=== Section Start ===

Phenylalanine metabolism in Saccharomyces cerevisiae S288C
Subsystem of Model Exported from COBRA Toolbox (hongzhonglu/yeast_GEM_multi_omics_analysis), a genome-scale metabolic model of Saccharomyces cerevisiae S288C. It holds 6 reactions and 10 genes.

- H+ + NADH + phenylacetaldehyde → 2-phenylethanol + NAD in the cytoplasm. aldehyde dehydrogenase (2-phenylethanol, NAD), encoded by ADH4 or ADH3.
- H+ + keto-phenylpyruvate → carbon dioxide + phenylacetaldehyde in the cytoplasm. phenylpyruvate decarboxylase, encoded by ARO10. MetaNetX ID curated (PR #220)
- H+ + NADH + phenylacetaldehyde → 2-phenylethanol + NAD in the cytoplasm. aldehyde dehydrogenase (2-phenylethanol, NAD), encoded by ADH5 or SFA1 or ADH1.
- H+ + NADPH + phenylacetaldehyde → 2-phenylethanol + NADP(+) in the cytoplasm. aldehyde dehydrogenase (2-phenylethanol, NADP), encoded by ADH7 or ADH6.
- H2O + NAD + phenylacetaldehyde → 2 H+ + NADH + phenylacetic acid in the cytoplasm. aldehyde dehydrogenase (phenylacetaldehyde, NAD), encoded by ALD3 or ALD2.
- H+ + phenylacetic acid → 4-hydroxyphenyl acetate in the cytoplasm. R06790, no gene assigned. metabolites observed in metabolomics data (PR #156) | MetaNetX ID curated (PR #220)
One subsystem of AGORA2 Escherichia coli DEC6D, a genome-scale metabolic model of Escherichia coli DEC6D, version 2.01: 16 reactions and 18 genes.

1. ATP:2-deoxy-5-hydroxymethylcytidine-5-diphosphate phosphotransferase
   2-Deoxy-5-hydroxymethylcytidine-5-diphosphate + ATP ⇌ 2-Deoxy-5-hydroxymethylcytidine-5-triphosphate + ADP  (cytosol)
   Genes: WP_000963837.1

2. Cytosine Deaminase, EC 3.5.4.1
   cytosine + Water + proton → Ammonium + uracil  (cytosol)
   Genes: WP_001301240.1 or BC03_RS19870
   Rhea 20608; KEGG R00974; MetaNetX MNXR96927

3. Pyrimidine-Nucleoside Phosphorylase (Uracil), EC 2.4.2.2, 2.4.2.3
   hydrogenphosphate + Uridine ⇌ alpha-D-Ribose 1-phosphate + uracil  (cytosol)
   Genes: BC03_RS02645 or WP_000045177.1
   Rhea 24391; KEGG R01876; MetaNetX MNXR103377

4. dCTP aminohydrolase (dUMP-forming)
   dCTP + 2 Water → dUMP + Ammonium + Diphosphate  (cytosol)
   Genes: WP_000553555.1 or BC03_RS10745
   MetaNetX MNXR93919

5. 5-Nucleotidase (dUMP), EC 3.1.3.5, 3.1.3.89
   dUMP + Water → Deoxyuridine + hydrogenphosphate  (cytosol)
   Genes: BC03_RS18975 or BC03_RS07930
   Rhea 29358; KEGG R02102; MetaNetX MNXR102028

6. Dihydropyrimidinase (5, 6-Dihydrouracil), EC 3.5.2.2
   5,6-dihydrouracil + Water → N-carbamoyl-beta-alaninate + proton  (cytosol)
   Genes: BC03_RS01045
   Rhea 16124; KEGG R02269; MetaNetX MNXR97432

7. Dihydropyrimidinase (Dihydrothymine), EC 3.5.2.2
   5,6-dihydrothymine + Water → 3-Ureidoisobutyrate + proton  (cytosol)
   Genes: BC03_RS01045
   MetaNetX MNXR97433

8. DUTP Diphosphatase, EC 3.6.1.-, 3.6.1.23, 3.6.1.9
   dUTP + Water → dUMP + proton + Diphosphate  (cytosol)
   Genes: (BC03_RS03595 or WP_001298007.1) or (WP_001295291.1 or BC03_RS06280 or WP_001281927.1)
   Rhea 10251; KEGG R02100; MetaNetX MNXR97822

9. 5-Methylcytosine aminohydrolase, EC 3.5.4.1
   5-Methylcytosine + Water + proton → Ammonium + Thymine  (cytosol)
   Genes: BC03_RS19870 or WP_001301240.1
   MetaNetX MNXR83288

10. Thymidine Phosphorylase, EC 2.4.2.2, 2.4.2.4
   hydrogenphosphate + Thymidine ⇌ 2-Deoxy-D-ribose 1-phosphate + Thymine  (cytosol)
   Genes: BC03_RS21570 or WP_000477811.1
   KEGG R01570; MetaNetX MNXR104887

11. 5-Nucleotidase (UMP), EC 3.1.3.5
   Water + UMP → hydrogenphosphate + Uridine  (cytosol)
   Genes: BC03_RS18975
   Rhea 29362; KEGG R00963; MetaNetX MNXR102032

12. 5-Nucleotidase (dCMP), EC 3.1.3.5, 3.1.3.89
   dCMP + Water → Deoxycytidine + hydrogenphosphate  (cytosol)
   Genes: BC03_RS18975
   Rhea 29366; KEGG R01664; MetaNetX MNXR102033

13. Deoxycytidine Deaminase, EC 3.5.4.5
   Deoxycytidine + Water + proton → Deoxyuridine + Ammonium  (cytosol)
   Genes: (WP_000553555.1 or BC03_RS10745) or BC03_RS18805
   Rhea 13436; KEGG R02485; MetaNetX MNXR97207

14. 5-Nucleotidase (CMP), EC 3.1.3.5, 3.1.3.91
   CMP + Water → Cytidine + hydrogenphosphate  (cytosol)
   Genes: BC03_RS18975
   Rhea 29370; KEGG R00511; MetaNetX MNXR102034

15. Cytidine Deaminase, EC 3.5.4.5
   Cytidine + Water + proton → Ammonium + Uridine  (cytosol)
   Genes: (WP_000553555.1 or BC03_RS10745) or BC03_RS18805
   Rhea 16072; KEGG R01878; MetaNetX MNXR97039

16. 5-Nucleotidase (dTMP), EC 3.1.3.35, 3.1.3.5, 3.1.3.89
   dTMP + Water → hydrogenphosphate + Thymidine  (cytosol)
   Genes: BC03_RS18975
   Rhea 11083; KEGG R01569; MetaNetX MNXR102035

Genes: WP_000963837.1, WP_001301240.1, BC03_RS19870, WP_000553555.1, BC03_RS10745, BC03_RS18805, BC03_RS01045, BC03_RS03595, WP_001298007.1, WP_001295291.1, BC03_RS06280, WP_001281927.1, BC03_RS18975, BC03_RS07930, BC03_RS02645, WP_000045177.1, BC03_RS21570, WP_000477811.1

Subsystem: Pyrimidine catabolism
One subsystem of AAA028K15Balanced (celawson87/reverseEcology), a genome-scale metabolic model of an organism or community that the file does not name: 9 reactions and 2 genes.

- H2O + Methacrylyl-CoA <=> (S)-3-Hydroxyisobutyryl-CoA in the cytoplasm. (S)-3-Hydroxyisobutyryl-CoA hydro-lyase (EC 4.2.1.17), encoded by AAA028K15_AnnotatedGenome.CDS.605 or AAA028K15_AnnotatedGenome.CDS.527.
- (S)-3-Hydroxytetradecanoyl-CoA <=> H2O + (2E)-Tetradecenoyl-CoA in the cytoplasm. (S)-3-Hydroxytetradecanoyl-CoA hydro-lyase (EC 4.2.1.17, 4.2.1.74), encoded by AAA028K15_AnnotatedGenome.CDS.605 or AAA028K15_AnnotatedGenome.CDS.527.
- (S)-Hydroxydecanoyl-CoA <=> H2O + (2E)-Decenoyl-CoA in the cytoplasm. (S)-Hydroxydecanoyl-CoA hydro-lyase (EC 4.2.1.17, 4.2.1.74), encoded by AAA028K15_AnnotatedGenome.CDS.605 or AAA028K15_AnnotatedGenome.CDS.527.
- (S)-3-Hydroxydodecanoyl-CoA <=> H2O + (2E)-Dodecenoyl-CoA in the cytoplasm. (S)-3-Hydroxydodecanoyl-CoA hydro-lyase (EC 4.2.1.17, 4.2.1.74), encoded by AAA028K15_AnnotatedGenome.CDS.605 or AAA028K15_AnnotatedGenome.CDS.527.
- (S)-3-Hydroxybutyryl-CoA <=> Crotonyl-CoA + H2O in the cytoplasm. (S)-3-Hydroxybutanoyl-CoA hydro-lyase (EC 4.2.1.17), encoded by AAA028K15_AnnotatedGenome.CDS.605 or AAA028K15_AnnotatedGenome.CDS.527.
- (S)-Hydroxyhexanoyl-CoA <=> H2O + (2E)-Hexenoyl-CoA in the cytoplasm. (S)-Hydroxyhexanoyl-CoA hydro-lyase (EC 4.2.1.17, 4.2.1.74), encoded by AAA028K15_AnnotatedGenome.CDS.605 or AAA028K15_AnnotatedGenome.CDS.527.
- 2-methyl-3-hydroxy-butyryl-CoA <=> H2O + Tiglyl-CoA in the cytoplasm. (2S,3S)-3-Hydroxy-2-methylbutanoyl-CoA hydro-liase (EC 4.2.1.17), encoded by AAA028K15_AnnotatedGenome.CDS.605 or AAA028K15_AnnotatedGenome.CDS.527.
- (S)-3-Hydroxyhexadecanoyl-CoA <=> H2O + (2E)-Hexadecenoyl-CoA in the cytoplasm. (S)-3-Hydroxyhexadecanoyl-CoA hydro-lyase (EC 4.2.1.17, 4.2.1.74), encoded by AAA028K15_AnnotatedGenome.CDS.605 or AAA028K15_AnnotatedGenome.CDS.527.
- (S)-Hydroxyoctanoyl-CoA <=> H2O + (2E)-Octenoyl-CoA in the cytoplasm. (S)-Hydroxyoctanoyl-CoA hydro-lyase (EC 4.2.1.17, 4.2.1.74), encoded by AAA028K15_AnnotatedGenome.CDS.605 or AAA028K15_AnnotatedGenome.CDS.527.

Genes: AAA028K15_AnnotatedGenome.CDS.605, AAA028K15_AnnotatedGenome.CDS.527

Subsystem: Anaerobic benzoate metabolism|Isoleucine degradation|Acetyl-CoA fermentation to Butyrate|Polyhydroxybutyrate metabolism|Fatty acid degradation regulons|Butanol Biosynthesis|Carbonate Biomineralization|n-Phenylalkanoic acid degradation|Valine degradation
764. Nodule_R_2OXOBUT-TRANS_mc
   Nodule_2-OXOBUTANOATE [mitochondrion] + 0.25 Nodule_ATP [cytosol] → Nodule_2-OXOBUTANOATE [cytosol] + 0.25 Nodule_ADP [cytosol] + 0.25 Nodule_MNXM1 [cytosol] + 0.25 Nodule_MNXM9 [cytosol]

765. Nodule_R_2OXOBUT-TRANS_cp
   Nodule_2-OXOBUTANOATE [cytosol] + 0.25 Nodule_ATP [cytosol] → Nodule_2-OXOBUTANOATE [compartment p] + 0.25 Nodule_ADP [cytosol] + 0.25 Nodule_MNXM1 [cytosol] + 0.25 Nodule_MNXM9 [cytosol]

766. Nodule_R_2OXOBUT-TRANS_pc
   Nodule_2-OXOBUTANOATE [compartment p] + 0.25 Nodule_ATP [cytosol] → Nodule_2-OXOBUTANOATE [cytosol] + 0.25 Nodule_ADP [cytosol] + 0.25 Nodule_MNXM1 [cytosol] + 0.25 Nodule_MNXM9 [cytosol]

767. Nodule_R_3-HYDROXY-PROPIONATE_cm
   Nodule_3-HYDROXY-PROPIONATE [cytosol] + 0.25 Nodule_ATP [cytosol] → Nodule_3-HYDROXY-PROPIONATE [mitochondrion] + 0.25 Nodule_ADP [cytosol] + 0.25 Nodule_MNXM1 [cytosol] + 0.25 Nodule_MNXM9 [cytosol]

768. Nodule_R_3-HYDROXY-PROPIONATE_mc
   Nodule_3-HYDROXY-PROPIONATE [mitochondrion] + 0.25 Nodule_ATP [cytosol] → Nodule_3-HYDROXY-PROPIONATE [cytosol] + 0.25 Nodule_ADP [cytosol] + 0.25 Nodule_MNXM1 [cytosol] + 0.25 Nodule_MNXM9 [cytosol]

769. Nodule_R_4-AMINO-BUTYRATE_cm
   Nodule_4-AMINO-BUTYRATE [cytosol] + 0.25 Nodule_ATP [cytosol] → Nodule_4-AMINO-BUTYRATE [mitochondrion] + 0.25 Nodule_ADP [cytosol] + 0.25 Nodule_MNXM1 [cytosol] + 0.25 Nodule_MNXM9 [cytosol]

770. Nodule_R_4-AMINO-BUTYRATE_mc
   Nodule_4-AMINO-BUTYRATE [mitochondrion] + 0.25 Nodule_ATP [cytosol] → Nodule_4-AMINO-BUTYRATE [cytosol] + 0.25 Nodule_ADP [cytosol] + 0.25 Nodule_MNXM1 [cytosol] + 0.25 Nodule_MNXM9 [cytosol]

771. Nodule_R_5-METHYL-THF_cp
   Nodule_5-METHYL-THF [cytosol] + 0.25 Nodule_ATP [cytosol] → Nodule_5-METHYL-THF [compartment p] + 0.25 Nodule_ADP [cytosol] + 0.25 Nodule_MNXM1 [cytosol] + 0.25 Nodule_MNXM9 [cytosol]

772. Nodule_R_5-METHYL-THF_pc
   Nodule_5-METHYL-THF [compartment p] + 0.25 Nodule_ATP [cytosol] → Nodule_5-METHYL-THF [cytosol] + 0.25 Nodule_ADP [cytosol] + 0.25 Nodule_MNXM1 [cytosol] + 0.25 Nodule_MNXM9 [cytosol]

773. Nodule_R_ACET_cm
   Nodule_ACET [cytosol] + 0.25 Nodule_ATP [cytosol] → Nodule_ACET [mitochondrion] + 0.25 Nodule_ADP [cytosol] + 0.25 Nodule_MNXM1 [cytosol] + 0.25 Nodule_MNXM9 [cytosol]

774. Nodule_R_ACET_mc
   Nodule_ACET [mitochondrion] + 0.25 Nodule_ATP [cytosol] → Nodule_ACET [cytosol] + 0.25 Nodule_ADP [cytosol] + 0.25 Nodule_MNXM1 [cytosol] + 0.25 Nodule_MNXM9 [cytosol]

775. Nodule_R_ACET_cp
   Nodule_ACET [cytosol] + 0.25 Nodule_ATP [cytosol] → Nodule_ACET [compartment p] + 0.25 Nodule_ADP [cytosol] + 0.25 Nodule_MNXM1 [cytosol] + 0.25 Nodule_MNXM9 [cytosol]

776. Nodule_R_ACET_pc
   Nodule_ACET [compartment p] + 0.25 Nodule_ATP [cytosol] → Nodule_ACET [cytosol] + 0.25 Nodule_ADP [cytosol] + 0.25 Nodule_MNXM1 [cytosol] + 0.25 Nodule_MNXM9 [cytosol]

=== Section End ===

Work item
Only the lines from the beginning of the data above through the line containing "Subsystem of Model" should be repeated, exactly as they appear.

Result for this exercise
Phenylalanine metabolism in Saccharomyces cerevisiae S288C
Subsystem of Model Exported from COBRA Toolbox (hongzhonglu/yeast_GEM_multi_omics_analysis), a genome-scale metabolic model of Saccharomyces cerevisiae S288C. It holds 6 reactions and 10 genes.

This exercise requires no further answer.